Whenever a line of the data below holds the string "periplasm", copy that line.

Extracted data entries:
_ _ _ _ _

CLasA4_BM7 (cristalzucsd/Liberibacter), a genome-scale metabolic model of an organism or community that the file does not name: subsystems with one or two reactions

1. 3-HYDROXYBUTYRATE-DEHYDROGENASE-RXN, EC 1.1.1.30
   NAD+ + (R)-3-Hydroxybutanoate <-> H+ + NADH + Acetoacetate  (cytosol)
   Genes: VBICanLib130745_0718
2. Hydroxymethylglutaryl-CoA lyase, EC 4.1.3.4
   Hydroxymethylglutaryl CoA -> Acetyl-CoA + Acetoacetate  (cytosol)
   Genes: VBICanLib130745_0081
Subsystem: Synthesis and degradation of Ketones Bodies

1. Benzoate transport in via proton symport (periplasm)
   H+ [periplasm] + Benzoate [periplasm] <-> H+ [cytosol] + Benzoate [cytosol]
   Genes: VBICanLib130745_0297
2. MUCCY kt, EC 5.5.1.2
   H+ + Cis,cis-Butadiene-1,2,4-tricarboxylate -> 4-Carboxymuconolactone  (cytosol)
   Genes: VBICanLib130745_0916
Subsystem: B-Ketoadipate pathway

1. BiomassKT TEMP
   0.00013 NADP+ + 0.0004 NADPH + 45.7318 ATP + 6e-06 CoA + 45.5608 H2O + 0.00215 NAD+ + 5e-05 NADH + 3e-06 Succinyl-CoA + 5e-05 Acetyl-CoA + 0.001 AMP + 0.25 L-Glutamate + 0.203 GTP + 1e-05 FAD + 0.25 L-Glutamine + 0.229 L-Aspartate + 0.035 Putrescine + 0.488 L-Alanine + 0.281 L-Arginine + 0.229 L-Asparagine + 0.146 L-Methionine + 0.582 Glycine + 0.0005 Siroheme + 0.131 L-Tyrosine + 0.0005 Phosphatidylglycerol (dihexadecanoyl, n-C16:0) + 0.054 L-Tryptophan + 0.326 L-Lysine + 0.05 5-Methyltetrahydrofolate + 0.0005 Cyclopropane phosphatidylethanolamine (dioctadec-11,12-cyclo-anoyl, n-C18:0 cyclo) + 0.0005 Phosphatidylglycerol (dioctadecanoyl, n-C18:0) + 0.0005 Cyclopropane phosphatidylglycerol (dihexadec-9,10-cyclo-anoyl, n-C16:0 cyclo) + 0.0005 Phosphatidylethanolamine (dioctadec-11-enoyl, n-C18:1) + 0.0005 Phosphatidylethanolamine (didodecanoyl, n-C12:0) + 0.126 CTP + 0.087 L-Cysteine + 0.276 L-Isoleucine + 0.0005 Phosphatidylglycerol (didodecanoyl, n-C12:0) + 0.0005 Phosphatidylethanolamine (dihexadecanoyl, n-C16:0) + 0.0254 DCTP + 0.402 L-Valine + 0.136 UTP + 0.176 L-Phenylalanine + 0.428 L-Leucine + 0.0005 Cyclopropane phosphatidylglycerol (dioctadec-11,12-cyclo-anoyl, n-C18:0 cyclo) + 0.0247 DTTP + 0.0247 DATP + 0.21 L-Proline + 0.0005 Phosphatidylethanolamine (dihexadec-9enoyl, n-C16:1) + 0.09 L-Histidine + 0.0005 Cyclopropane phosphatidylethanolamine (dihexadec-9,10-cyclo-anoyl, n-C16:0 cyclo) + 0.241 L-Threonine + 0.205 L-Serine + 0.0005 Heme O + 0.003 UDPglucose + 0.0254 DGTP + 0.0005 Phosphatidylethanolamine (dioctadecanoyl, n-C18:0) -> 45.5603 H+ + 45.5608 ADP + 0.7302 Diphosphate + 45.5628 Phosphate  (cytosol)
Subsystem: Biomass and maintenance functions

1. FALDDH
   O2 + 2 Ferrocytochrome c + 2 Formaldehyde -> 4 H+ + 2 Formate + 2 Cytochrome c  (cytosol)
2. Formate dehydrogenase, EC 1.2.1.2
   NAD+ + Formate -> CO2 + NADH  (cytosol)
   Genes: VBICanLib130745_0787 and VBICanLib130745_0786 and VBICanLib130745_0785
Subsystem: Methane Metabolism

1. Glutamine phosphoribosyldiphosphate amidotransferase, EC 2.4.2.14
   H2O + L-Glutamine + 5-Phospho-alpha-D-ribose 1-diphosphate -> Diphosphate + L-Glutamate + 5-Phospho-beta-D-ribosylamine  (cytosol)
   Genes: VBICanLib130745_0238
Subsystem: Purine metabolism

1. Glycine cleavage system, cytosol, EC 1.4.4.2, 1.8.1.4, 2.1.2.10
   CO2 + NADH + Ammonium + 5,10-Methylenetetrahydrofolate -> NAD+ + 5,6,7,8-Tetrahydrofolate + Glycine  (cytosol)
   Genes: (VBICanLib130745_0569) or (VBICanLib130745_1002) or (VBICanLib130745_1004) or (VBICanLib130745_0569) or (VBICanLib130745_1002) or (VBICanLib130745_1004)
2. Carboxylic acid dissociation
   CO2 + H2O <-> Carbonic acid  (cytosol)
   Genes: VBICanLib130745_0582
Subsystem: Nitrogen Metabolism

1. Glutathione peridoxase, EC 1.11.1.9
   Hydrogen peroxide + 2 Reduced glutathione <-> 2 H2O + Oxidized glutathione  (cytosol)
Subsystem: Glutathione Metabolism

1. 3-hydroxyadipyl-CoA dehydrogenase
   (3S)-3-Hydroxyadipyl-CoA -> 3-Oxoadipyl-CoA + Hydrogen  (cytosol)
Subsystem: Phenylacetyl-CoA pathway

1. Homogentisateoxygen 1 2 oxidoreductase  decyclizing, EC 1.13.11.5
   O2 + Homogentisate -> H+ + 4 Maleylacetoacetate  (cytosol)
2. Tyrosine transaminase, EC 2.6.1.1, 2.6.1.5, 2.6.1.57
   2-Oxoglutarate + L-Tyrosine <-> 3-(4-Hydroxyphenyl)pyruvate + L-Glutamate  (cytosol)
Subsystem: Homogentisate Pathway

1. 2-methylcitrate synthase, EC 2.3.3.5
   H2O + Propanoyl-CoA + Oxaloacetate -> H+ + CoA + 2-Methylcitrate  (cytosol)
   Genes: VBICanLib130745_0262
2. 2-methylisocitrate dehydratase, EC 4.2.1.99
   H2O + Cis-2-Methylaconitate <-> Methylisocitrate  (cytosol)
   Genes: VBICanLib130745_0366
Subsystem: Propanoate Metabolism

1. UDP-N-acetylmuramoyl-L-alanine synthetase, EC 6.3.2.8
   ATP + L-Alanine + UDP-N-acetylmuramate -> H+ + ADP + Phosphate + UDP-N-acetylmuramoyl-L-alanine  (cytosol)
   Genes: VBICanLib130745_1047
Subsystem: Glutamate metabolism

1. Arabinose-5-phosphate isomerase, EC 5.3.1.13
   D-Ribulose 5-phosphate <-> D-Arabinose 5-phosphate  (cytosol)
   Genes: VBICanLib130745_1047
2. Mannose-6-phosphate isomerase, EC 5.3.1.8
   D-Mannose 6-phosphate <-> D-Fructose 6-phosphate  (cytosol)
   Genes: VBICanLib130745_0077
Subsystem: Alternate Carbon Metabolism

1. Glutaredoxin reductase, EC 1.8.4.2
   2 Reduced glutathione + Glutaredoxin (oxidized) -> Oxidized glutathione + Glutaredoxin (reduced)  (cytosol)
   Genes: VBICanLib130745_0910
2. Superoxide dismutase, EC 1.15.1.1
   2 H+ + 2 Superoxide anion -> O2 + Hydrogen peroxide  (cytosol)
   Genes: VBICanLib130745_0917
Subsystem: Unassigned

1. Beta-ketoacyl-ACP synthase (2), EC 2.3.1.180
   H+ + Malonyl-[acyl-carrier protein] + Acetyl-CoA -> CO2 + CoA + Acetoacetyl-ACP  (cytosol)
   Genes: VBICanLib130745_0720
Subsystem: Membrane Lipid Metabolism

1. Malic enzyme (NADP), EC 1.1.1.40
   NADP+ + L-Malate -> NADPH + CO2 + Pyruvate  (cytosol)
   Genes: VBICanLib130745_0297
2. Phosphoenolpyruvate carboxykinase, EC 4.1.1.49
   ATP + Oxaloacetate -> ADP + CO2 + Phosphoenolpyruvate  (cytosol)
   Genes: VBICanLib130745_0412
Subsystem: Anaplerotic Reactions

1. Tetrahydrofolate aminomethyltransferase, EC 2.1.2.10
   H2O + 5,10-Methenyltetrahydrofolate -> H+ + 5-Formyltetrahydrofolate  (cytosol)
   Genes: VBICanLib130745_0253
Subsystem: Folate Metabolism

1. L-allo-Threonine Aldolase
   L-Allo-threonine -> Acetaldehyde + Glycine  (cytosol)
   Genes: VBICanLib130745_0377
Subsystem: Threonine and Lysine Metabolism

1. Iron transporter
   Iron [extracellular space] <-> Iron [periplasm]
   Genes: (VBICanLib130745_0850 and VBICanLib130745_0673) or (VBICanLib130745_0850)
2. Iron transporter
   Iron [periplasm] <-> Iron [cytosol]
   Genes: VBICanLib130745_0673 and VBICanLib130745_0850
Subsystem: iron metabolism

1. Seryl-tRNA synthetase (selenocystein), EC 6.1.1.11
   ATP + L-Serine + TRNA(SeCys) -> AMP + Diphosphate + L-Seryl-tRNA(Sec)  (cytosol)
   Genes: VBICanLib130745_0564
Subsystem: tRNA Charging

1. Tyrosyl-tRNA synthetase, EC 6.1.1.1
   ATP + L-Tyrosine + TRNA(Tyr) -> AMP + Diphosphate + L-Tyrosyl-tRNA(Tyr)  (cytosol)
   Genes: VBICanLib130745_0886
Subsystem: tRNA charging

_ _ _ _ _

TASK OUTPUT:
1. Benzoate transport in via proton symport (periplasm)
   H+ [periplasm] + Benzoate [periplasm] <-> H+ [cytosol] + Benzoate [cytosol]
   Iron [extracellular space] <-> Iron [periplasm]
   Iron [periplasm] <-> Iron [cytosol]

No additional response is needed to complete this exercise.